(Source records begins)

Regulon: GlcC regulon
Organism: Pseudomonas mendocina ymp
Source: RegPrecise 3
Regulator type: Transcription factor
Regulation mode: activator (repressor)
Size: 6 genes in 2 operons
Method: comparative genomics reconstruction; positions are relative to the first gene's start codon
Biological process: Glycolate utilization
Effector: Glycolate
Regulator family: GntR/Others
Regulator locus tag: Pmen_0204
Regulog: GlcC - Pseudomonadaceae

Regulated operons:
Operon glcD-glcE-glcF-glcG-glcB
  Sites: AACTGGTCGTACCAGTT at -224 (score 6.1); AACTGGTCATACCAGCA at -115 (score 6)
  glcD (Pmen_0203): Glycolate dehydrogenase (EC 1.1.99.14), subunit GlcD
  glcE (Pmen_0202): Glycolate dehydrogenase (EC 1.1.99.14), FAD-binding subunit GlcE
  glcF (Pmen_0201): Glycolate dehydrogenase (EC 1.1.99.14), iron-sulfur subunit GlcF
  glcG (Pmen_0200): Hypothetical protein GlcG in glycolate utilization operon
  glcB (Pmen_0199): Malate synthase G (EC 2.3.3.9)
Operon glcC
  Sites: TGCTGGTATGACCAGTT at -141 (score 4.7); AACTGGTACGACCAGTT at -32 (score 5.8)
  glcC (Pmen_0204): Glycolate utilization operon transcriptional activator GlcC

(Source records ends)

» Your assignment
What is needed is an exact copy of the lines above, from the one containing "Regulog: GlcC - Pseudomonadaceae" through the one containing "Sites: TGCTGGTATGACCAGTT at", with nothing added.

» Task solution
Regulog: GlcC - Pseudomonadaceae

Regulated operons:
Operon glcD-glcE-glcF-glcG-glcB
  Sites: AACTGGTCGTACCAGTT at -224 (score 6.1); AACTGGTCATACCAGCA at -115 (score 6)
  glcD (Pmen_0203): Glycolate dehydrogenase (EC 1.1.99.14), subunit GlcD
  glcE (Pmen_0202): Glycolate dehydrogenase (EC 1.1.99.14), FAD-binding subunit GlcE
  glcF (Pmen_0201): Glycolate dehydrogenase (EC 1.1.99.14), iron-sulfur subunit GlcF
  glcG (Pmen_0200): Hypothetical protein GlcG in glycolate utilization operon
  glcB (Pmen_0199): Malate synthase G (EC 2.3.3.9)
Operon glcC
  Sites: TGCTGGTATGACCAGTT at -141 (score 4.7); AACTGGTACGACCAGTT at -32 (score 5.8)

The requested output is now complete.